Problem 996

Overtakes

There are $n$ tennis players on a leader board, from rank $1$ (highest) to rank $n$ (lowest).

Every day, a match is held between a pair of players with adjacent ranks. When the higher rank player wins, nothing happens; otherwise, their ranks are exchanged, and we call that match an overtake by the winning player.

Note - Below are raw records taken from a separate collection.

AGORA2 Paenibacillus sp HGF5: Reactions with no subsystem
Organism: Paenibacillus sp HGF5
1 reaction.

1. bio1
   0.0030965 10-Formyltetrahydrofolate + 0.0030965 2-Demethylmenaquinone 8 + 0.0030965 5-Methyltetrahydrofolate + 0.0030965 acyl carrier protein + 0.025011 Peptidoglycan polymer (n subunits) + 0.0030965 Adenosylcobalamin + 0.42793 L-alanine + 0.0030965 S-Adenosyl-L-methionine + 0.2467 L-arginine + 0.20083 L-asparagine + 0.20083 L-aspartate + 40.1102 ATP + 0.0030965 calcium(2+) + 0.0030965 Chloride + 0.010648 cardiolipin (tetraoctadecanoyl, n-C18:0) + 0.010648 cardiolipin (14-methyl-hexadecanoyl, anteiso-C17) + 0.010648 cardiolipin (15-methyl-hexadecanoyl, iso-C17) + 0.0030965 Coenzyme A + 0.0030965 Co2+ + 0.084104 CTP + 0.0030965 Cu2+ + 0.076147 L-cysteine + 0.015668 dATP + 0.016373 dCTP + 0.016373 dGTP + DNA replication + 0.015668 dTTP + 0.0030965 Flavin adenine dinucleotide oxidized + 0.0030965 Fe2+ + 0.0030965 Fe3+ + 0.21909 L-glutamine + 0.21909 L-glutamate + 0.50987 Glycine + 0.001806 glycerol teichoic acid (n=45), linked, unsubstituted + 0.001806 glycerol teichoic acid (n=45), linked, D-ala substituted + 0.001806 glycerol teichoic acid (n=45), linked, glucose substituted + 0.0030965 Reduced glutathione + 0.13541 GTP + 35.5403 Water + 0.079264 L-histidine + 0.2418 L-isoleucine + 0.0030965 potassium + 0.37539 L-leucine + 0.28544 L-lysine + 0.1278 L-methionine + 0.0030965 magnesium + 0.0030965 Mn2+ + 0.0030965 Menaquinone 8 + 0.0030965 Nicotinamide adenine dinucleotide + 0.0030965 Nicotinamide adenine dinucleotide phosphate + 0.010648 phosphatidylethanolamine (dioctadecanoyl, n-C18:0) + 0.010648 Phosphatidylethanolamine (14-methyl-hexadecanoyl, anteiso-C17) + 0.010648 Phosphatidylethanolamine (15-methyl-hexadecanoyl, iso-C17) + 0.010648 Phosphatidylglycerol (dioctadecanoyl, n-C18:0) + 0.010648 Phosphatidylglycerol (14-methyl-hexadecanoyl, anteiso-C17) + 0.010648 Phosphatidylglycerol (15-methyl-hexadecanoyl, iso-C17) + 0.15452 L-phenylalanine + 0.0030965 Protoheme + 0.18435 L-proline + Protein biosynthesis + 0.0030965 Putrescine + 0.0030965 Pyridoxal 5-phosphate + 0.0030965 Ubiquinone-8 + 0.0030965 Riboflavin + RNA transcription + 0.17946 L-serine + 0.0030965 Siroheme + 0.0030965 sulfate + 0.0030965 Spermidine + 0.001885 minor teichoic acid (acetylgalactosamine glucose phosphate, n=30) + 0.001806 teichuronic acid (GlcA + GalNac, 45 repeating unit) + 0.0030965 5,6,7,8-Tetrahydrofolate + 0.0030965 Thiamine diphosphate + 0.21107 L-threonine + 0.047202 L-tryptophan + 0.12068 L-tyrosine + 0.025011 Undecaprenyl diphosphate + 0.001806 UDP-D-glucuronate + 0.090832 UTP + 0.35223 L-valine + 0.0030965 Zinc => 0.025011 Peptidoglycan polymer (n-1 subunits) + 40 ADP + 0.0030965 apoprotein + Produced biomass + 0.0030965 Cobinamide + 0.0030965 5,6-Dimethylbenzimidazole + 40 proton + 39.9969 hydrogenphosphate + 0.4846 Diphosphate  (cytoplasm)
Further reactions:
* Precorrin 2 => Precorrin 3A. S-Adenosyl-L-methionine + Precorrin 2 <=> S-Adenosyl-L-homocysteine + Precorrin 3A + H+ (R03948, EC 2.1.1.130). Catalysed by precorrin-2/cobalt-factor-2 C20-methyltransferase: cbiL_1, cbiL_2.
* Precorrin 3B => Precorrin 4. S-Adenosyl-L-methionine + Precorrin 3B <=> S-Adenosyl-L-homocysteine + Precorrin 4 (R05180, EC 2.1.1.131). Catalysed by precorrin-3B C17-methyltransferase / cobalt-factor III methyltransferase: cbiH.
* Precorrin 4 => Precorrin 5. S-Adenosyl-L-methionine + Precorrin 4 <=> S-Adenosyl-L-homocysteine + Precorrin 5 (R05181, EC 2.1.1.133). Catalysed by precorrin-4/cobalt-precorrin-4 C11-methyltransferase: cbiF.
* Precorrin 6X => Precorrin 6Y. Precorrin 6Y + NADP+ <=> Precorrin 6X + NADPH + H+ (R05150, EC 1.3.1.54). Catalysed by precorrin-6A/cobalt-precorrin-6A reductase: cobK.
* Precorrin 8X <=> Hydrogenobyrinate (R05177, EC 5.4.99.61). Catalysed by precorrin-8X/cobalt-precorrin-8 methylmutase: cbiC.
* Coproporphyrin III => Fe-coproporphyrin III. Fe-coproporphyrin III + 2 H+ <=> Coproporphyrin III + Fe2+ (R11329, EC 4.99.1.9). Catalysed by protoporphyrin/coproporphyrin ferrochelatase: hemH.
* D-Fructose 6-phosphate => D-Mannose 6-phosphate. D-Mannose 6-phosphate <=> D-Fructose 6-phosphate (R00772, EC 5.3.1.8). Catalysed by mannose-6-phosphate isomerase: manA (NCTC12125_01458).
* D-Glucose 1-phosphate => UDP-glucose. UTP + D-Glucose 1-phosphate <=> Diphosphate + UDP-glucose (R00289, EC 2.7.7.9). Catalysed by UTP--glucose-1-phosphate uridylyltransferase: galF (NCTC12125_00617), galU_1 (NCTC12125_01107), galU_2 (NCTC12125_02752).
* UDP-glucose => UDP-glucuronate. UDP-glucose + H2O + 2 NAD+ <=> UDP-glucuronate + 2 NADH + 2 H+ (R00286, EC 1.1.1.22). Catalysed by UDPglucose 6-dehydrogenase: ugd (NCTC12125_00640).
* Thiamin monophosphate => Thiamine. Thiamin monophosphate + H2O <=> Thiamine + Orthophosphate (R02135, EC 3.1.3.1). Catalysed by alkaline phosphatase: phoA.
* 8-Amino-7-(carboxyamino)nonanoate => Dethiobiotin. 8-Amino-7-(carboxyamino)nonanoate + ATP <=> Dethiobiotin + ADP + Orthophosphate (R12934, EC 6.3.3.3). Catalysed by dethiobiotin synthetase: bioD1_1, bioD1_2.
* Chorismate => 4-Amino-4-deoxychorismate. Chorismate + L-Glutamine <=> 4-Amino-4-deoxychorismate + L-Glutamate (R01716, EC 2.6.1.85). Catalysed by para-aminobenzoate synthetase component II: pabA (NCTC12125_04275); para-aminobenzoate synthetase component I: pabB (NCTC12125_00990).
* 4-Amino-4-deoxychorismate => 4-Aminobenzoate. 4-Amino-4-deoxychorismate <=> 4-Aminobenzoate + Pyruvate (R05553, EC 4.1.3.38). Catalysed by 4-amino-4-deoxychorismate lyase: pabC (NCTC12125_01798).
* Phylloquinone => Phylloquinol. Phylloquinone + NADH + H+ <=> Phylloquinol + NAD+ (R03816, EC 1.6.5.2). Catalysed by NAD(P)H dehydrogenase (quinone): wrbA_2 (NCTC12125_01891); NAD(P)H dehydrogenase (quinone): qorB (NCTC12125_03265).
* Heme => Heme O. Heme + H2O + trans,trans-Farnesyl diphosphate <=> Heme O + Diphosphate (R07411, EC 2.5.1.141). Catalysed by heme o synthase: cyoE (NCTC12125_02603).
* GTP => 7,8-Dihydroneopterin 3'-triphosphate. GTP + H2O <=> 7,8-Dihydroneopterin 3'-triphosphate + Formate (R00424, EC 3.5.4.16). Catalysed by GTP cyclohydrolase IA: folE.
* 7,8-Dihydroneopterin 3'-triphosphate => 6-Pyruvoyltetrahydropterin. 7,8-Dihydroneopterin 3'-triphosphate <=> 6-Pyruvoyltetrahydropterin + Triphosphate (R04286, EC 4.2.3.12). Catalysed by 6-pyruvoyltetrahydropterin/6-carboxytetrahydropterin synthase: queD (NCTC12125_04928).
* 4-Methyl-5-(2-phosphooxyethyl)thiazole + 4-Amino-5-hydroxymethyl-2-methylpyrimidine diphosphate => Thiamin monophosphate. 4-Amino-5-hydroxymethyl-2-methylpyrimidine diphosphate + 4-Methyl-5-(2-phosphooxyethyl)thiazole <=> Diphosphate + Thiamin monophosphate (R03223, EC 2.5.1.3). Catalysed by thiamine-phosphate pyrophosphorylase: thiE_1.
* Menaquinone => Menaquinol. Menaquinone + H+ + NADH <=> Menaquinol + NAD+ (R02964, EC 1.6.5.2). Catalysed by NAD(P)H dehydrogenase (quinone): wrbA_2; NAD(P)H dehydrogenase (quinone): qorB.
* NAD+ => NADP+. ATP + NAD+ <=> ADP + NADP+ (R00104, EC 2.7.1.23). Catalysed by NAD+ kinase: ppnK_1 (NCTC12125_00096).
* 6-Hydroxymethyl-7,8-dihydropterin diphosphate => N-[(7,8-Dihydropterin-6-yl)methyl]-4-(beta-D-ribofuranosyl)aniline 5'-phosphate. 6-Hydroxymethyl-7,8-dihydropterin diphosphate + 4-(beta-D-Ribofuranosyl)aniline 5'-phosphate <=> N-[(7,8-Dihydropterin-6-yl)methyl]-4-(beta-D-ribofuranosyl)aniline 5'-phosphate + Diphosphate (R10339, EC 2.5.1.105). Catalysed by 7,8-dihydropterin-6-yl-methyl-4-(beta-D-ribofuranosyl)aminobenzene 5'-phosphate synthase: NCTC12125_01334.
* Dihydrofolate <=> Folate. Dihydrofolate + NAD+ <=> Folate + NADH + H+ (R02235, EC 1.5.1.3). Catalysed by dihydrofolate reductase: folA.
* Folate => Tetrahydrofolate. Tetrahydrofolate + 2 NAD+ <=> Folate + 2 NADH + 2 H+ (R00937, EC 1.5.1.3). Catalysed by dihydrofolate reductase: folA.
* Tetrahydrofolate <=> THF-L-glutamate. ATP + Tetrahydrofolate + L-Glutamate <=> ADP + Orthophosphate + THF-L-glutamate (R00942, EC 6.3.2.17). Catalysed by dihydrofolate synthase / folylpolyglutamate synthase: folC.
* Folate => Tetrahydrofolate. Tetrahydrofolate + 2 NADP+ <=> Folate + 2 NADPH + 2 H+ (R00940, EC 1.5.1.3). Catalysed by dihydrofolate reductase: folA.
* Dihydrofolate <=> Folate. Dihydrofolate + NADP+ <=> Folate + NADPH + H+ (R02236, EC 1.5.1.3). Catalysed by dihydrofolate reductase: folA.
* 4-Amino-5-hydroxymethyl-2-methylpyrimidine => 4-Amino-2-methyl-5-(phosphooxymethyl)pyrimidine. ATP + 4-Amino-5-hydroxymethyl-2-methylpyrimidine <=> ADP + 4-Amino-2-methyl-5-(phosphooxymethyl)pyrimidine (R03471, EC 2.7.1.49). Catalysed by hydroxymethylpyrimidine/phosphomethylpyrimidine kinase: thiD.
* 5-(2-Hydroxyethyl)-4-methylthiazole => 4-Methyl-5-(2-phosphooxyethyl)thiazole. ATP + 5-(2-Hydroxyethyl)-4-methylthiazole <=> ADP + 4-Methyl-5-(2-phosphooxyethyl)thiazole (R04448, EC 2.7.1.50). Catalysed by hydroxyethylthiazole kinase: thiM (NCTC12125_00561).
* Enzyme N6-(dihydrolipoyl)lysine <=> Enzyme N6-(lipoyl)lysine. Enzyme N6-(dihydrolipoyl)lysine + NAD+ <=> Enzyme N6-(lipoyl)lysine + NADH + H+ (R07618, EC 1.8.1.4). Catalysed by dihydrolipoyl dehydrogenase: lpdA (NCTC12125_02917).
* Pyridoxal <=> Pyridoxal phosphate. ATP + Pyridoxal <=> ADP + Pyridoxal phosphate (R00174, EC 2.7.1.35). Catalysed by pyridoxine kinase: pdxK (NCTC12125_00285), pdxY (NCTC12125_01482).
* L-Methionine => S-Adenosyl-L-methionine. Orthophosphate + Diphosphate + S-Adenosyl-L-methionine <=> ATP + L-Methionine + H2O (R00177, EC 2.5.1.6). Catalysed by S-adenosylmethionine synthetase: metK (NCTC12125_04701).
* Nicotinamide => Nicotinate. Nicotinamide + H2O <=> Nicotinate + Ammonia (R01268, EC 3.5.1.19). Catalysed by nicotinamidase/pyrazinamidase: NCTC12125_01687.
* Nicotinate => Nicotinate D-ribonucleotide. Nicotinate D-ribonucleotide + Diphosphate + ADP + Orthophosphate <=> Nicotinate + 5-Phospho-alpha-D-ribose 1-diphosphate + ATP + H2O + H+ (R01724, EC 6.3.4.21). Catalysed by nicotinate phosphoribosyltransferase: pncB (NCTC12125_02024).
* Cob(I)alamin => Cobamide coenzyme. ATP + Cob(I)alamin <=> Triphosphate + Cobamide coenzyme (R01492, EC 2.5.1.17). Catalysed by cob(I)alamin adenosyltransferase: btuR.
* Pyridoxine <=> Pyridoxine phosphate. ATP + Pyridoxine <=> ADP + Pyridoxine phosphate (R01909, EC 2.7.1.35). Catalysed by pyridoxine kinase: pdxK, pdxY.
* L-Cysteine => [Enzyme]-S-sulfanylcysteine. [Enzyme]-cysteine + L-Cysteine <=> [Enzyme]-S-sulfanylcysteine + L-Alanine (R07460, EC 2.8.1.7). Catalysed by cysteine desulfurase: iscS (NCTC12125_00186).
* Octanoic acid => [Lipoyl-carrier protein E2]-N6-octanoyl-L-lysine. ATP + Octanoic acid + Lipoyl-carrier protein E2 <=> [Lipoyl-carrier protein E2]-N6-octanoyl-L-lysine + AMP + Diphosphate (R12429, EC 6.3.1.20). Catalysed by lipoate---protein ligase: lplA (NCTC12125_03070).
* 7,8-Dihydrobiopterin => Tetrahydrobiopterin. Tetrahydrobiopterin + NADP+ <=> 7,8-Dihydrobiopterin + NADPH + H+ (R11765, EC 1.5.1.3). Catalysed by dihydrofolate reductase: folA.
* THF-polyglutamate <=> THF-polyglutamate. ATP + THF-polyglutamate(n) + L-Glutamate <=> ADP + Orthophosphate + THF-polyglutamate(n+1) (R04241, EC 6.3.2.17). Catalysed by dihydrofolate synthase / folylpolyglutamate synthase: folC.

After $k$ days, the players find that all of them are back to their initial ranks. They then count the number of overtakes by each player.

Here is an example with $3$ players, named $A, B, C$ from highest to lowest initial rank.

Match	Winner	Loser	Rank $1, 2, 3$ after match	Overtake counts
Match	Winner	Loser	Rank $1, 2, 3$ after match	$A$	$B$	$C$
$1*$	$C$	$B$	$A, C, B$	$0$	$0$	$1$
$2$	$C$	$B$	$A, C, B$	$0$	$0$	$1$
$3*$	$C$	$A$	$C, A, B$	$0$	$0$	$2$
$4$	$A$	$B$	$C, A, B$	$0$	$0$	$2$
$5*$	$A$	$C$	$A, C, B$	$1$	$0$	$2$
$6*$	$B$	$C$	$A, B, C$	$1$	$1$	$2$

The matches marked with $*$ are overtakes.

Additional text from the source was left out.